Rising playwrights wrestle with race
October 11, 2009
Victory Gardens Theater’s effort to spotlight minority playwrights comes to fruition with its new fall lineup, “Year Zero” by Michael Golamco and “The Elaborate Entrance of Chad Deity” by Kristoffer Diaz.
The long road to the Gardens’ stage for the two writers started in spring ’08 when they submitted their scripts to Victory Gardens’ Ignition Festival. The festival’s goal was to find the best minority playwrights under 40 years old and present their work to a larger audience.
Writers across the country submitted 120 scripts but only six were chosen and made it into stage readings. Two of the six, Diaz’ and Golamco’s, became full productions for the respected theater’s fall lineup and can now be seen at the Victory Gardens Biograph Theater, 2433 N. Lincoln Ave.
“Year Zero” premiered Sept. 11 and ends its run on Oct. 8. The play is about a 16-year-old Cambodian native living in Long Beach, Calif. with his friend. It was published in the Smith and Kraus anthology New Playwrights: Best Plays of 2006 and is also the first play to run on the second studio stage in Victory Gardens Biograph Theater.
“The Elaborate Entrance of Chad Deity” was co-produced by theater troupe Teatro Vista and Vista’s co-founder Edward F. Torres directed the play. Most of the Teatro Vista’s acting ensemble was involved with Victory Gardens Theater’s production of “Anna and the Tropics.”
Torres said he doesn’t feel that it’s impossible for minority playwrights or actors in the industry to succeed, but the economy does make funding for midsize and smaller institutions much harder to find. That doesn’t mean companies like Teatro Vista will give up though, he said.
“Look, we’ve got the art,” Torres said. “We’ve got something to say and we’re inclusive, we’re universal. This is our message and if you want to come out and support us, by all means do, but if not, we’ll do it with or without you.”
Torres said that while established playwrights are refining and making great art, younger writers need to be heard. Writers like Diaz have unique perspective, he said.
“Diaz really deals with stereotypes and disrobes them to the core because we’re all human beings,” Torres said. “That’s a very powerful message.”

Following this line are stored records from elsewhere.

GAS2L2 (Homo sapiens): relations recorded in MSigDB transcription factor motif sets

GAS2L2 has its expression controlled by FOXA1; KAT2B; TEAD1.
# CAMK4 (calcium/calmodulin dependent protein kinase IV)

Organism: Homo sapiens
Source: KEA3, The Kinase Library library
Content: substrates predicted from peptide-array kinase motifs

Predicted substrates (848):
AASDH, ABCB1, ABHD15, ABL1, ABL2, ABLIM1, ACIN1, ADD1, ADGRG6, ADRA1A, ADRB1, AEBP2, AFAP1L2, AGO2, AHNAK, AICDA, AKAP12, AKAP13, AKAP5, AKAP9, ALDH18A1, ALDH5A1, ALKBH5, ALPK3, ANK3,
ANKRD33B, ANKRD34A, ANKRD34B, ANKS1A, APAF1, APBB2, APOBEC3B, APOBEC3G, APTX, AQP2, ARAP2, ARAP3, ARFIP1, ARHGAP11A, ARHGAP15, ARHGAP19, ARHGAP21, ARHGAP22, ARHGAP23, ARHGAP39, ARHGAP45, ARHGAP5, ARHGAP6, ARHGAP9, ARHGDIA,
ARHGEF12, ARHGEF17, ARHGEF26, ARHGEF28, ARHGEF5, ARHGEF7, ARID1A, ARID1B, ARID5B, ARRB1, ASAP3, ASH1L, ASPHD1, ASXL2, ATAD2, ATF1, ATF7IP, ATG4B, ATOSB, ATP1A1, ATP1B4, ATR, ATRX, AURKB, AURKC,
BCL2L11, BCL9L, BCLAF1, BCR, BDP1, BEST1, BICDL2, BLVRA, BMAL1, BMP2K, BMPER, BOD1L1, BRD2, BRPF1, BRWD3, CAAP1, CACNA1C, CAMK2A, CAMK2D, CAMK2G, CAMKK1, CAMKK2, CASP6, CASP9, CBARP,
CBX5, CCDC86, CCDC88A, CCDC88B, CCNYL1, CCSER2, CD74, CDC25A, CDC25B, CDC26, CDC27, CDC42BPA, CDCA2, CDCA7, CDK12, CDK13, CDK16, CDK17, CDK18, CDK9, CDKN1A, CDKN1B, CDR2L, CENPC, CENPL,
CEP112, CEP128, CEP135, CEP170, CEP170B, CERK, CERT1, CFTR, CGNL1, CHD1, CHD4, CHERP, CHKB, CHN2, CHRNA4, CHRND, CIT, CLK2, CLK3, CLK4, CMYA5, CNOT12, COBLL1, CRACD, CRACDL,
CREB1, CTBP1, CTCF, CTDP1, CTDSPL2, CTIF, CTR9, CUX1, CWC22, DAPK2, DAPP1, DCAF11, DDA1, DDX20, DDX39A, DENND2A, DENND2C, DENND4A, DENND5B, DENND6A, DEPDC5, DEPTOR, DGAT1, DGKZ, DHX15,
DIDO1, DISP2, DLC1, DLG5, DMAP1, DMXL1, DOCK1, DOCK5, DOCK7, DOCK8, DOK7, DOT1L, DR1, DRD3, DSN1, DSP, DST, DUOX1, DUSP11, DUSP7, DUSP9, DYNC1H1, E2F7, EDC3, EEF1G,
EHBP1L1, EI24, EIF2S2, EIF5B, ELFN1, ELFN2, EMSY, EP400, EPB41L2, EPS8L1, EPS8L2, ERBB2, ESR1, ESR2, ETV1, EVI5, EVL, EXOC2, EXOC3L4, EXOC7, EXPH5, FAM47A, FAM53B, FANCA, FANCM,
FARP2, FBH1, FERMT3, FHDC1, FHOD3, FMNL1, FNBP1, FOXP1, FOXP2, FOXP3, FOXP4, FRMD4B, FRMD8, FRMPD3, FXYD1, GABRB1, GABRB3, GALNT5, GANAB, GEMIN2, GIT2, GLCCI1, GLI1, GLI2, GLI3,
GOLGA3, GOLGA4, GOLM2, GPATCH2, GPATCH8, GPR15, GPR161, GPR174, GPSM2, GRAMD1B, GRAP2, GRIN1, GRIN2B, GRIPAP1, GRK7, GRM7, GTF2I, GTF3C1, GTSE1, H2BC11, H2BC21, H2BC3, HBP1, HCFC2, HCN1,
HEATR3, HECTD4, HERC1, HEXD, HEXIM1, HID1, HIPK2, HIRA, HIVEP1, HIVEP2, HMBOX1, HNRNPU, HPS5, HSD17B11, HSP90AB1, HSPA1A, HSPA1B, HSPA1L, HTT, HUWE1, IER2, IGF2R, IL1A, ILDR1, INCENP,
INF2, IQGAP2, IQGAP3, IRF2BP2, IRF2BPL, IRS1, ISYNA1, ITGB3BP, JADE2, JAKMIP1, JAKMIP3, JMJD6, JPH1, KANK1, KAT5, KATNA1, KCNA1, KCNH2, KCNJ13, KCNJ16, KCNK2, KCNK3, KCNK5, KCNK9, KCNMB4,
KCNN2, KCNQ1, KCTD3, KCTD8, KDM1B, KDM3A, KIAA1671, KIDINS220, KIF14, KIF16B, KIF23, KIF27, KIF2A, KIF2C, KIF4A, KIF7, KLC2, KMT2A, KMT2D, KNL1, KRTCAP3, KSR1, KSR2, LARP1, LARP4B,
LATS1, LATS2, LDB3, LEMD2, LIMCH1, LIMD2, LIMK2, LMO7, LRCH3, LRP2, LRRC28, LRRC47, LRRK2, LTV1, LYAR, LYL1, LYST, MACF1, MAGI1, MAK16, MALT1, MAN2C1, MAP1LC3A, MAP3K11, MAP3K12,
MAP3K2, MAP4K1, MAP4K2, MAP4K3, MAP4K4, MAP4K5, MAP7D1, MAP7D3, MAP9, MAPKAP1, MAPKAPK5, MARCHF7, MARCKS, MARCKSL1, MARK1, MARK3, MARK4, MAST2, MATR3, MB21D2, MCOLN2, MCTP2, MELK, MELTF, MEPCE,
MEX3C, MGA, MICAL3, MICALL1, MIDEAS, MIIP, MINK1, MITF, MKI67, MKNK1, MLLT3, MLPH, MN1, MORC3, MPZ, MRPL17, MS4A1, MSANTD4, MSH2, MTCL1, MTMR10, MTSS1, MTUS1, MVD, MYBBP1A,
MYBPC3, MYD88, MYO10, MYO18A, MYO1E, MYO1F, MYO3A, MYO5A, MYO7B, MYO9B, NAA38, NADK, NAV1, NAV2, NCAPH, NCF1, NCOA6, NCOR1, NCOR2, NDC80, NDUFB7, NELFE, NEO1, NET1, NF1,
NFATC2IP, NFATC4, NFE2L2, NFKB1, NGEF, NGFR, NHS, NIFK, NIN, NLRP3, NOC3L, NOL8, NOLC1, NOP2, NOP56, NOS3, NSD2, NUMB, NUMBL, NVL, OBSCN, OFD1, OGT, ORC1, OSBPL3,
OSBPL5, OXR1, P2RY2, P3H3, PABIR1, PABIR2, PAK3, PARD3, PARN, PARP10, PATJ, PBRM1, PCF11, PCLO, PCNT, PDCD4, PDE11A, PDE3A, PDE3B, PDE4A, PDE4B, PDE4C, PDE4D, PDE7A, PDP2,
PELI1, PFAS, PFKFB2, PFKFB3, PFKM, PHACTR2, PHACTR4, PHF14, PHF3, PHLDB2, PHLPP2, PI4KA, PI4KB, PIANP, PIGB, PIGX, PIK3AP1, PIKFYVE, PIMREG, PIN1, PIP5K1C, PITPNB, PITPNM1, PITPNM3, PKD2,
PLCG2, PLCL1, PLCL2, PLD1, PLEKHA2, PLEKHA3, PLEKHA6, PLEKHG3, PLEKHG4, PLIN1, PLK1, PLPP2, PLPP6, PLPP7, PLXDC2, PLXNC1, PML, POU5F1, PPARGC1A, PPFIBP1, PPHLN1, PPIP5K2, PPM1H, PPP1R10, PPP1R12A,
PPP1R12B, PPP1R12C, PPP1R13B, PPP1R13L, PPP1R16B, PPP1R3A, PPP1R3G, PPP1R8, PPP2R5C, PPP2R5D, PPP4R4, PRDM2, PRDX5, PREX1, PRICKLE2, PRICKLE3, PRKAG2, PRKAR2A, PRKAR2B, PRKCA, PRKCB, PRKCQ, PRKD1, PRKD2, PRKD3,
PRKDC, PRM2, PROM2, PROSER2, PRPF38B, PRR12, PRRG4, PTGER4, PTK2B, PTPDC1, PTPN12, PTPN13, PTS, PYGB, PYGL, PYGM, PYGO2, QARS1, RAB18, RABEP1, RACGAP1, RALBP1, RAP1B, RAP1GAP2, RAPGEF2,
RAPGEF6, RAPH1, RARA, RARG, RASAL2, RASAL3, RASD2, RASGRF2, RASGRP2, RASIP1, RASSF1, RBM15, RBM15B, RBM28, RBM34, RBM5, REM1, REM2, REV1, REV3L, RGCC, RGL1, RGS18, RHBDF1, RHBDF2,
RHPN2, RIF1, RIMS1, RIMS2, RIMS3, RIN1, RIN2, RIPK1, RIPOR2, RMI1, RNF111, RNF113A, RNF157, RPL15, RPL27A, RPL28, RPL34, RPL7L1, RPRD2, RPS6, RPTOR, RREB1, RSBN1, RSF1, RUBCN,
RUNDC3A, RYR2, S1PR1, S1PR4, SACK1B, SACK1G, SACK1H, SALL3, SAMSN1, SARM1, SASH1, SASH3, SAV1, SBNO1, SBSPON, SCAF1, SCAP, SCLT1, SCN8A, SEC23A, SEMA6A, SEMA6B, SENP2, SENP7, SET,
SETD1A, SETD2, SETX, SF1, SFR1, SGO1, SGO2, SH2D3A, SH3PXD2A, SH3RF1, SH3RF3, SHC1, SHCBP1, SHROOM3, SHTN1, SIK2, SIPA1L1, SKA3, SLA, SLAIN2, SLC14A2, SLC18B1, SLC20A1, SLC20A2, SLC3A2,
SLC4A4, SLC66A2, SLC8B1, SLITRK4, SLK, SMARCAD1, SMARCB1, SMCHD1, SMTNL2, SNX1, SNX12, SNX2, SNX3, SNX4, SON, SORBS2, SOWAHB, SOX9, SP100, SPAG9, SPATS2L, SPECC1L, SPEG, SPEN, SPIRE1,
SPIRE2, SPN, SQSTM1, SRMS, SRRM1, SRRM2, SRSF10, SRSF12, SRSF2, SSH3, STAR, STARD13, STARD8, STK10, STK11IP, STK24, STK25, STK26, SUCO, SUGP2, SUPT16H, SUPT6H, SVIL, SYMPK, SYN1,
SYNE2, SYT17, SYTL1, SYTL2, TACC2, TACSTD2, TAF15, TAGAP, TASOR, TATDN2, TBC1D14, TBC1D30, TBC1D4, TBC1D9B, TCF20, TCOF1, TERF2IP, TEX2, TFE3, TFEB, TFRC, TH, THOP1, TIAM1, TJAP1,
TJP3, TLN1, TMEM131, TMEM214, TNFRSF11A, TNIK, TNNI3, TNS1, TNS3, TOP2A, TOR4A, TP53BP1, TP53BP2, TP53I11, TP53RK, TPH1, TPH2, TRA2A, TRA2B, TRAK1, TRAM2, TRAPPC14, TRIM17, TRIM65, TRIT1,
TRPM2, TRPS1, TRPV1, TSPYL2, TTF1, TTN, TUSC2, TUT7, TWIST1, UBE2J1, UBE2O, UBR1, UBR5, ULK2, UNC45A, USP13, USP40, VANGL1, VIPAS39, WARS1, WDR26, WDR44, WDR81, WNK1, WNK4,
WRNIP1, XAF1, XIRP2, YJU2B, ZBTB44, ZCCHC17, ZFC3H1, ZFHX3, ZFP36L1, ZFP36L2, ZFP90, ZFYVE9, ZHX3, ZNF106, ZNF185, ZNF212, ZNF318, ZNF337, ZNF395, ZNF687, ZNF691, ZNF787, ZZEF1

“The Elaborate Entrance of Chad Deity” follows a veteran Puerto Rican-American wrestler’s fight for the championship belt held by fellow wrestler Chad Deity. The production relies heavily on audience participation with actors making their stage entrances from the crowd with enthusiastic bouts of showmanship. Their entrance wouldn’t be complete without a ring to enter once the combatants are done showboating.
The theater built an actual World Wrestling Enterprise ring with two-by-fours placed under a mat and a large spring in the middle to keep everything from collapsing on top of itself. Another familiar trapping wrestling fans will recognize are the large TVs set up above the ring. In the show the actors use them to challenge each other with their best insults.
The cast for “The Elaborate Entrance of Chad Deity” underwent an extra week of training and conditioning just to learn all of the fighting involved in the play. Training involved falling repeatedly and practicing various moves like the superkick and powerbomb.
Columbia faculty David Woolley was the play’s fight coordinator and once taught the play’s director at Roosevelt University. He said this was the first time he had worked with this style of fighting. He did all the moves and falls along with the cast, including being powerbombed. That one move alone took 10 rehearsal days to get it right, he said.
“You get dumped upside down and hit your head from five feet up, you’re done,” Woolley said. “I had a lot of nightmares about actors killing themselves.”